Division gives people something to talk about. Not everyone can think of something constructive and interesting to say at a given time, but when presented with an opinion, it is trivial for most people to formulate a comment either agreeing or disagreeing with it.
It’s funny how despite social media becoming very normal, the old phenomenon of most content getting generated by a small portion of power users persists.
Have you seen the shitpost communities? Cleverness isn’t required, and in fact I think in those communities it’s somewhat frowned upon, 'cause c’mon, no polishing shit!
I take a break over the weekend. If I comment, I need to check the client every hour or so. I don’t want replies/rebuttals to linger without a response if it is warranted. I need to work on my car projects and can’t be bothered with online interactions whilst doing so.
That’s probably the one thing I like about lemmy that surprised me when compared to reddit. I’ve found myself commenting on posts or to replying to comments days after the initial posts, and no one seems bothered by it.
For me Mastodon is still growing and getting more interesting, with more and more formal institutions joining (newspapers, NGOs, government institutions etc.).
I find it more comfortable to contribute to Lemmy than to other sites. There seems to be actual discussion and opportunities to learn, which can be much harder to come across on the other platforms.
When you come across a ‘user’ that almost exclusively defends one controversial politician/company/government and all of their comments seem to follow a script. Also the account is either brand new or 5 years old but only started posting recently.
That I agree with. I don’t post often but when I do it’s always very positive and makes me want to post more . Compared to Reddit where it would have alot more negative comments or would just get removed by the mods for some stupid reason. Did you know you can no longer post on r/buildapc about asking for suggestions on building PC’s ? What’s even the point anymore?

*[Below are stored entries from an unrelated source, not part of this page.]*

. (ModelSEED/MicrobiomeNotebooks): Lipopolysaccharide biosynthesis
Organism: an organism or community that the file does not name
13 reactions and 17 genes.
The model file names no subsystems; reactions are grouped by the subsystem or pathway that their identifiers have in BiGG, VMH, KEGG or MetaCyc.

1. phosphoenolpyruvate:D-arabinose-5-phosphate C-(1-carboxyvinyl)transferase (phosphate-hydrolysing, 2-carboxy-2-oxoethyl-forming) (rxn02331_c0), EC 2.5.1.55, 4.1.2.16
   H2O + Phosphoenolpyruvate + D-Arabinose5-phosphate → Phosphate + 3-Deoxy-D-manno-octulosonate8-phosphate  (cytosol)
   Genes: OHCFJE_19210

2. 3-Deoxy-D-manno-octulosonate-8-phosphate 8-phosphohydrolase (rxn02404_c0), EC 3.1.3.45
   H2O + 3-Deoxy-D-manno-octulosonate8-phosphate → Phosphate + KDO  (cytosol)
   Genes: OHCFJE_13370

3. CTP:3-deoxy-D-manno-octulosonate cytidylyltransferase (rxn02405_c0), EC 2.7.7.38
   CTP + KDO → PPi + H+ + CMP-KDO  (cytosol)
   Genes: OHCFJE_18015

4. CMP-3-deoxy-D-manno-oct-2-ulosonate:(KDO)-lipid IVA 3-deoxy-D-manno-oct-2-ulosonate transferase (rxn03439_c0), EC 2.4.99.13
   CMP-KDO + KDO-lipid IV(A) ⇌ CMP + H+ + kdo2-lipid iva  (cytosol)
   Genes: OHCFJE_04185

5. Endotoxin Synthesis (lauroyl transferase) (rxn06865_c0), EC 2.3.1.-, 2.3.1.241
   kdo2-lipid iva + Dodecanoyl-ACP → Lauroyl-KDO2-lipid IV(A) + ACP  (cytosol)
   Genes: OHCFJE_06945 or OHCFJE_06945

6. CMP-3-deoxy-D-manno-oct-2-ulosonate:lipid IVA 3-deoxy-D-manno-oct-2-ulosonate transferase (rxn03182_c0), EC 2.4.99.12
   CMP-KDO + Lipid IV(A) ⇌ CMP + H+ + KDO-lipid IV(A)  (cytosol)
   Genes: OHCFJE_04185

7. (R)-3-Hydroxytetradecanoly-[acyl-carrier-protein]:UDP-N-acetyl-glucosamine 3-O-(3-hydroxytetradecanoyl)transferase (rxn06729_c0), EC 2.3.1.129
   UDP-N-acetylglucosamine + H+ + HMA → UDP-3-O-(beta-hydroxymyristoyl)-N-acetylglucosamine + ACP  (cytosol)
   Genes: (OHCFJE_00520 or OHCFJE_11045) and (OHCFJE_07030 or OHCFJE_07200 or OHCFJE_07230 or OHCFJE_21570)

8. UDP-3-O-[(3R)-3-hydroxymyristoyl]-N-acetylglucosamine amidohydrolase (rxn03146_c0), EC 3.5.1.108
   H2O + UDP-3-O-(beta-hydroxymyristoyl)-N-acetylglucosamine ⇌ Acetate + UDP-3-O-(beta-hydroxymyristoyl)-D-glucosamine  (cytosol)
   Genes: OHCFJE_00515

9. (3R)-3-hydroxymyristoyl-[acyl-carrier protein]:UDP-3-O-[(3R)-3-hydroxymyristoyl]-alpha-D-glucosamine N-acetyltransferase (rxn06723_c0), EC 2.3.1.191
   UDP-3-O-(beta-hydroxymyristoyl)-D-glucosamine + HMA → UDP-2,3-bis(3-hydroxytetradecanoyl)glucosamine + ACP  (cytosol)
   Genes: OHCFJE_00510

10. UDP-2,3-bis(3-hydroxytetradecanoyl)glucosamine:2,3-bis-(3-hydroxytetradecanoyl)-alpha-D-glucosaminyl-1-phosphate 2,3-bis(3-hydroxytetradecanoyl)-glucosaminyltransferase (rxn03159_c0), EC 2.4.1.182
   UDP-2,3-bis(3-hydroxytetradecanoyl)glucosamine + Lipid X ⇌ UDP + Lipid A disaccharide  (cytosol)
   Genes: OHCFJE_02390

11. ATP:2,3,2',3'-tetrakis(3-hydroxytetradecanoyl)-D-glucosaminyl-beta-D-1,6-glucosaminyl-alpha-phosphate 4-O'-phosphotransferase (rxn03181_c0), EC 2.7.1.130
   ATP + Lipid A disaccharide → ADP + H+ + Lipid IV(A)  (cytosol)
   Genes: OHCFJE_03995

12. UDP-2,3-bis[(3R)-3-hydroxymyristoyl]-alpha-D-glucosamine 2,3-bis[(3R)-3-hydroxymyristoyl]-beta-D-glucosaminyl 1-phosphate phosphohydrolase (rxn03130_c0), EC 3.6.1.54
   H2O + UDP-2,3-bis(3-hydroxytetradecanoyl)glucosamine → 2 H+ + UMP + Lipid X  (cytosol)
   Genes: OHCFJE_09565

13. GTP:D-glycero-alpha-D-manno-heptose 1-phosphate guanylyltransferase (rxn16614_c0), EC 2.7.7.71
   GTP + 1-O-phosphonato-D-glycero-alpha-D-manno-heptopyranose ⇌ PPi + GDP-D-alpha-D-heptose  (cytosol)
   Genes: OHCFJE_21495

Genes: OHCFJE_03995, OHCFJE_19210, OHCFJE_13370, OHCFJE_02390, OHCFJE_00510, OHCFJE_00515, OHCFJE_18015, OHCFJE_06945, OHCFJE_04185, OHCFJE_00520, OHCFJE_11045, OHCFJE_07030, OHCFJE_07200, OHCFJE_07230, OHCFJE_21570, OHCFJE_09565, OHCFJE_21495
50. Alcohol dehydrogenase (glycerol), EC 1.1.1.21, 1.1.1.72
   D-Glyceraldehyde + H+ + NADH <=> Glycerol + NAD+  (cytosol)
   Genes: k79_121_67 or k79_28_32 or k79_37_14 or k79_90_80
   Rhea 30027, 30028; KEGG R01036; MetaNetX MNXR95709

51. Glycerol dehydrogenase, EC 1.1.1.6
   Glycerol + NAD+ => Dihydroxyacetone + H+ + NADH  (cytosol)
   Genes: k79_77_9
   Rhea 13769, 13770; KEGG R01034; MetaNetX MNXR100326

52. Dihydroxyacetone phosphotransferase, EC 2.7.1.121
   Dihydroxyacetone + Phosphoenolpyruvate => Dihydroxyacetone phosphate + Pyruvate  (cytosol)
   Genes: k79_83_73 or (k79_83_73 and k79_83_74)
   Rhea 18381, 18382; KEGG R01012; MetaNetX MNXR97364

53. Alkaline phosphatase, EC 3.1.3.1, 3.1.3.2
   Dihydroxyacetone phosphate + H2O => Dihydroxyacetone + Phosphate  (cytosol)
   Genes: k79_44_72
   Rhea 51728, 51729; KEGG R01010; MetaNetX MNXR95764

54. Glycerol-3-phosphate dehydrogenase (NADP), EC 1.1.1.94
   Glycerol 3-phosphate + NADP+ <=> Dihydroxyacetone phosphate + H+ + NADPH  (cytosol)
   Genes: k79_73_27
   Rhea 11096, 11097; KEGG R00844; MetaNetX MNXR99877

55. Tagatose-bisphosphate aldolase, EC 4.1.2.40
   D-Tagatose 1,6-biphosphate <=> Dihydroxyacetone phosphate + Glyceraldehyde 3-phosphate  (cytosol)
   Genes: k79_50_13
   Rhea 22948, 22949; KEGG R01069; MetaNetX MNXR104798

56. Glycerol kinase, EC 2.7.1.30
   ATP + Glycerol => ADP + Glycerol 3-phosphate + H+  (cytosol)
   Genes: k79_51_45
   Rhea 21644, 21645; KEGG R00847; MetaNetX MNXR100348

57. Glycerol-3-phosphatase, EC 3.1.3.2, 3.1.3.21
   Glycerol 3-phosphate + H2O => Glycerol + Phosphate  (cytosol)
   Genes: k79_121_44 or k79_12_66 or k79_2_13
   KEGG R00841; MetaNetX MNXR99894

58. Phosphopentomutase 2 (deoxyribose), EC 5.4.2.7
   2-Deoxy-D-ribose 1-phosphate <=> 2-Deoxy-D-ribose 5-phosphate  (cytosol)
   Genes: k79_12_104
   Rhea 25205, 25206; KEGG R02749; MetaNetX MNXR103116

59. D-fructose 1-phosphate phosphatase
   D-Fructose 1-phosphate + H2O => D-Fructose + Phosphate  (cytosol)
   Genes: k79_12_66 or k79_87_37

60. Beta-fructofuranosidase, EC 3.2.1.26
   H2O + Sucrose 6-phosphate => D-Fructose + D-Glucose 6-phosphate  (cytosol)
   Genes: k79_103_17 or k79_29_48 or k79_74_4
   KEGG R03921; MetaNetX MNXR99590

61. Fructose-1-phosphate kinase, EC 2.7.1.56
   ATP + D-Fructose 1-phosphate => ADP + D-Fructose 1,6-bisphosphate + H+  (cytosol)
   Genes: k79_118_29 or k79_121_91 or k79_12_29
   Rhea 14213, 14214; MetaNetX MNXR99652

62. Glycerol 2-phosphate phosphatase (periplasmic), EC 3.1.3.19
   Glycerol 2-phosphate + H2O => Glycerol + Phosphate  (periplasm)
   Genes: k79_44_72
   Rhea 13105, 13106; KEGG R01043; MetaNetX MNXR99852

63. Galactarate dehydratase, EC 4.2.1.42
   D-Galactarate => 5-Dehydro-4-deoxy-D-glucarate + H2O  (cytosol)
   Genes: k79_109_48
   Rhea 16005, 16006; KEGG R05608; MetaNetX MNXR99955

64. 5-dehydro-4-deoxyglucarate aldolase, EC 4.1.2.20
   5-Dehydro-4-deoxy-D-glucarate => 2-Hydroxy-3-oxopropanoate + Pyruvate  (cytosol)
   Rhea 27726, 27727; KEGG R02754; MetaNetX MNXR100219

65. Tartronate semialdehyde reductase, EC 1.1.1.60
   2-Hydroxy-3-oxopropanoate + H+ + NADH <=> (R)-Glycerate + NAD+  (cytosol)
   Genes: k79_83_69
   Rhea 18845, 18846; KEGG R01745; MetaNetX MNXR100682

66. A-galactosidase (melibiose), EC 3.2.1.22
   H2O + Melibiose => D-Galactose + D-Glucose  (cytosol)
   Genes: k79_103_28 or k79_2_10 or k79_60_15
   MetaNetX MNXR138470

67. Galactokinase, EC 2.7.1.6
   ATP + D-Galactose <=> ADP + Alpha-D-Galactose 1-phosphate + H+  (cytosol)
   Genes: k79_51_50
   Rhea 13553, 13554; KEGG R01092; MetaNetX MNXR99985

68. Galactitol-1-phosphate dehydrogenase, EC 1.1.1.251
   Galactitol 1-phosphate + NAD+ <=> H+ + NADH + D-Tagatose 6-phosphate  (cytosol)
   KEGG R05571; MetaNetX MNXR100275

69. Phosphofructokinase, EC 2.7.1.11, 2.7.1.144, 2.7.1.56
   ATP + D-Tagatose 6-phosphate => ADP + H+ + D-Tagatose 1,6-biphosphate  (cytosol)
   Genes: k79_118_29 or k79_12_29 or k79_29_47 or k79_83_84
   Rhea 12420, 12421; KEGG R03236; MetaNetX MNXR102509

70. Glucuronate isomerase (D-galacturonate), EC 5.3.1.12
   D-Galacturonate <=> D-Tagaturonate  (cytosol)
   Genes: k79_109_46
   KEGG R01983; MetaNetX MNXR100469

Did you know you can no longer post on r/buildapc about asking for suggestions on building PC’s ?
Yeah it’s like a sub for a specific narrow purpose then people get buthurt about how people are always making the same posts over and over. So they turn it in to a wiki to “address repetitive spam” or whatever, so at that point you might as well just refer to one of the hundreds of other build lists found on other reputable sites. A lot of the productive hobby subs turn in to “hey check out my [reddit hyped product]!” and people actually posting things they’ve put effort in get little to no attention.